= Required work =
Please write out each entry below exactly as given.

= The records =
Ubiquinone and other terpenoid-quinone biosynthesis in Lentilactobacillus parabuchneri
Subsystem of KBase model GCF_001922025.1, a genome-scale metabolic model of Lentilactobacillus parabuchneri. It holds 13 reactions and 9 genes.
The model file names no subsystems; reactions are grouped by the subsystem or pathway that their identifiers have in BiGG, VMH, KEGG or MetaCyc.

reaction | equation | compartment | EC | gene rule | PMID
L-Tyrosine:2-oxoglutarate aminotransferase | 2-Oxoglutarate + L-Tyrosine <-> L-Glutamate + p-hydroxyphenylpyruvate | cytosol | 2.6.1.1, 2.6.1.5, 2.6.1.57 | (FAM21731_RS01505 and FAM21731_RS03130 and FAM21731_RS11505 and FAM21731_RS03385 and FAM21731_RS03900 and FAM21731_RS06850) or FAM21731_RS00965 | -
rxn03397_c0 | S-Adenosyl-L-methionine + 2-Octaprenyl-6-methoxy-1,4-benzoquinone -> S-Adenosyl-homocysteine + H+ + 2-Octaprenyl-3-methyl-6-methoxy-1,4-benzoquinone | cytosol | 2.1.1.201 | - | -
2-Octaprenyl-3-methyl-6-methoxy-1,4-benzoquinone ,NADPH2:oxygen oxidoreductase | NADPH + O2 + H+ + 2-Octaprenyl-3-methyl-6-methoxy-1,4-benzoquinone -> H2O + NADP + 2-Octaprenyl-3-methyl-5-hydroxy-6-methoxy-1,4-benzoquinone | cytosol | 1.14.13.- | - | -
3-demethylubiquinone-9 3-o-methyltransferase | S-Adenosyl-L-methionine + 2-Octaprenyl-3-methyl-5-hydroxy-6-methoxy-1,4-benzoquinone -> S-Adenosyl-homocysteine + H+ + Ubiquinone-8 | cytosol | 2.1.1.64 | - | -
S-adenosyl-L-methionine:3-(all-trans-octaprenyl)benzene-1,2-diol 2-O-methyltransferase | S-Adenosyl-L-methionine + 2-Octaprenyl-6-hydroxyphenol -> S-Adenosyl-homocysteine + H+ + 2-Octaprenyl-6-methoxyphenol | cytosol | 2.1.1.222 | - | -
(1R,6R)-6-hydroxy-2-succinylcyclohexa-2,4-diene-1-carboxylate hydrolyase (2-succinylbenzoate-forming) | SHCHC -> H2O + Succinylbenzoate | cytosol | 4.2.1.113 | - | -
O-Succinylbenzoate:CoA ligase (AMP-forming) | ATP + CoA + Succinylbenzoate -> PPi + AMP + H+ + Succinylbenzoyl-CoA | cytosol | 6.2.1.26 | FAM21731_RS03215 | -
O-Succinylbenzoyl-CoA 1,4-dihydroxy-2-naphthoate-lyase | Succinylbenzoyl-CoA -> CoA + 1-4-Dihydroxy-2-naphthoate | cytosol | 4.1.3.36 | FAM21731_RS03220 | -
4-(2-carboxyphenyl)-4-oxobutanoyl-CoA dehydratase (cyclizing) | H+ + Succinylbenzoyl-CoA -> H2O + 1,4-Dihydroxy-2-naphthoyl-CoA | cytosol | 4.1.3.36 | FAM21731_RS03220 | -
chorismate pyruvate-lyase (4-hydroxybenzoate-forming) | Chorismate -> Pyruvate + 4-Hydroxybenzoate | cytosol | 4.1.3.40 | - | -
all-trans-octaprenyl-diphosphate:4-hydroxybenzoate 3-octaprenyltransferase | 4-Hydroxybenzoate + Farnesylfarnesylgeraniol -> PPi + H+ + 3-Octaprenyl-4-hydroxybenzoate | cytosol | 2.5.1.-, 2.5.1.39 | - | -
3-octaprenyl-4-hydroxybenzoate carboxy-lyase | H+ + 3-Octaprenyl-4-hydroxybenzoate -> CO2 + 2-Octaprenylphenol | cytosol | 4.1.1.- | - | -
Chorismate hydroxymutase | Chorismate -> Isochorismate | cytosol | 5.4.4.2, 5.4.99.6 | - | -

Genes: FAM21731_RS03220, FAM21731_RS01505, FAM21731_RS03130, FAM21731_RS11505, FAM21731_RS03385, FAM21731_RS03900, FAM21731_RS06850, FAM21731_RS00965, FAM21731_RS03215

= Expected answer =
Ubiquinone and other terpenoid-quinone biosynthesis in Lentilactobacillus parabuchneri
Subsystem of KBase model GCF_001922025.1, a genome-scale metabolic model of Lentilactobacillus parabuchneri. It holds 13 reactions and 9 genes.
The model file names no subsystems; reactions are grouped by the subsystem or pathway that their identifiers have in BiGG, VMH, KEGG or MetaCyc.

reaction | equation | compartment | EC | gene rule | PMID
L-Tyrosine:2-oxoglutarate aminotransferase | 2-Oxoglutarate + L-Tyrosine <-> L-Glutamate + p-hydroxyphenylpyruvate | cytosol | 2.6.1.1, 2.6.1.5, 2.6.1.57 | (FAM21731_RS01505 and FAM21731_RS03130 and FAM21731_RS11505 and FAM21731_RS03385 and FAM21731_RS03900 and FAM21731_RS06850) or FAM21731_RS00965 | -
rxn03397_c0 | S-Adenosyl-L-methionine + 2-Octaprenyl-6-methoxy-1,4-benzoquinone -> S-Adenosyl-homocysteine + H+ + 2-Octaprenyl-3-methyl-6-methoxy-1,4-benzoquinone | cytosol | 2.1.1.201 | - | -
2-Octaprenyl-3-methyl-6-methoxy-1,4-benzoquinone ,NADPH2:oxygen oxidoreductase | NADPH + O2 + H+ + 2-Octaprenyl-3-methyl-6-methoxy-1,4-benzoquinone -> H2O + NADP + 2-Octaprenyl-3-methyl-5-hydroxy-6-methoxy-1,4-benzoquinone | cytosol | 1.14.13.- | - | -
3-demethylubiquinone-9 3-o-methyltransferase | S-Adenosyl-L-methionine + 2-Octaprenyl-3-methyl-5-hydroxy-6-methoxy-1,4-benzoquinone -> S-Adenosyl-homocysteine + H+ + Ubiquinone-8 | cytosol | 2.1.1.64 | - | -
S-adenosyl-L-methionine:3-(all-trans-octaprenyl)benzene-1,2-diol 2-O-methyltransferase | S-Adenosyl-L-methionine + 2-Octaprenyl-6-hydroxyphenol -> S-Adenosyl-homocysteine + H+ + 2-Octaprenyl-6-methoxyphenol | cytosol | 2.1.1.222 | - | -
(1R,6R)-6-hydroxy-2-succinylcyclohexa-2,4-diene-1-carboxylate hydrolyase (2-succinylbenzoate-forming) | SHCHC -> H2O + Succinylbenzoate | cytosol | 4.2.1.113 | - | -
O-Succinylbenzoate:CoA ligase (AMP-forming) | ATP + CoA + Succinylbenzoate -> PPi + AMP + H+ + Succinylbenzoyl-CoA | cytosol | 6.2.1.26 | FAM21731_RS03215 | -
O-Succinylbenzoyl-CoA 1,4-dihydroxy-2-naphthoate-lyase | Succinylbenzoyl-CoA -> CoA + 1-4-Dihydroxy-2-naphthoate | cytosol | 4.1.3.36 | FAM21731_RS03220 | -
4-(2-carboxyphenyl)-4-oxobutanoyl-CoA dehydratase (cyclizing) | H+ + Succinylbenzoyl-CoA -> H2O + 1,4-Dihydroxy-2-naphthoyl-CoA | cytosol | 4.1.3.36 | FAM21731_RS03220 | -
chorismate pyruvate-lyase (4-hydroxybenzoate-forming) | Chorismate -> Pyruvate + 4-Hydroxybenzoate | cytosol | 4.1.3.40 | - | -
all-trans-octaprenyl-diphosphate:4-hydroxybenzoate 3-octaprenyltransferase | 4-Hydroxybenzoate + Farnesylfarnesylgeraniol -> PPi + H+ + 3-Octaprenyl-4-hydroxybenzoate | cytosol | 2.5.1.-, 2.5.1.39 | - | -
3-octaprenyl-4-hydroxybenzoate carboxy-lyase | H+ + 3-Octaprenyl-4-hydroxybenzoate -> CO2 + 2-Octaprenylphenol | cytosol | 4.1.1.- | - | -
Chorismate hydroxymutase | Chorismate -> Isochorismate | cytosol | 5.4.4.2, 5.4.99.6 | - | -

Genes: FAM21731_RS03220, FAM21731_RS01505, FAM21731_RS03130, FAM21731_RS11505, FAM21731_RS03385, FAM21731_RS03900, FAM21731_RS06850, FAM21731_RS00965, FAM21731_RS03215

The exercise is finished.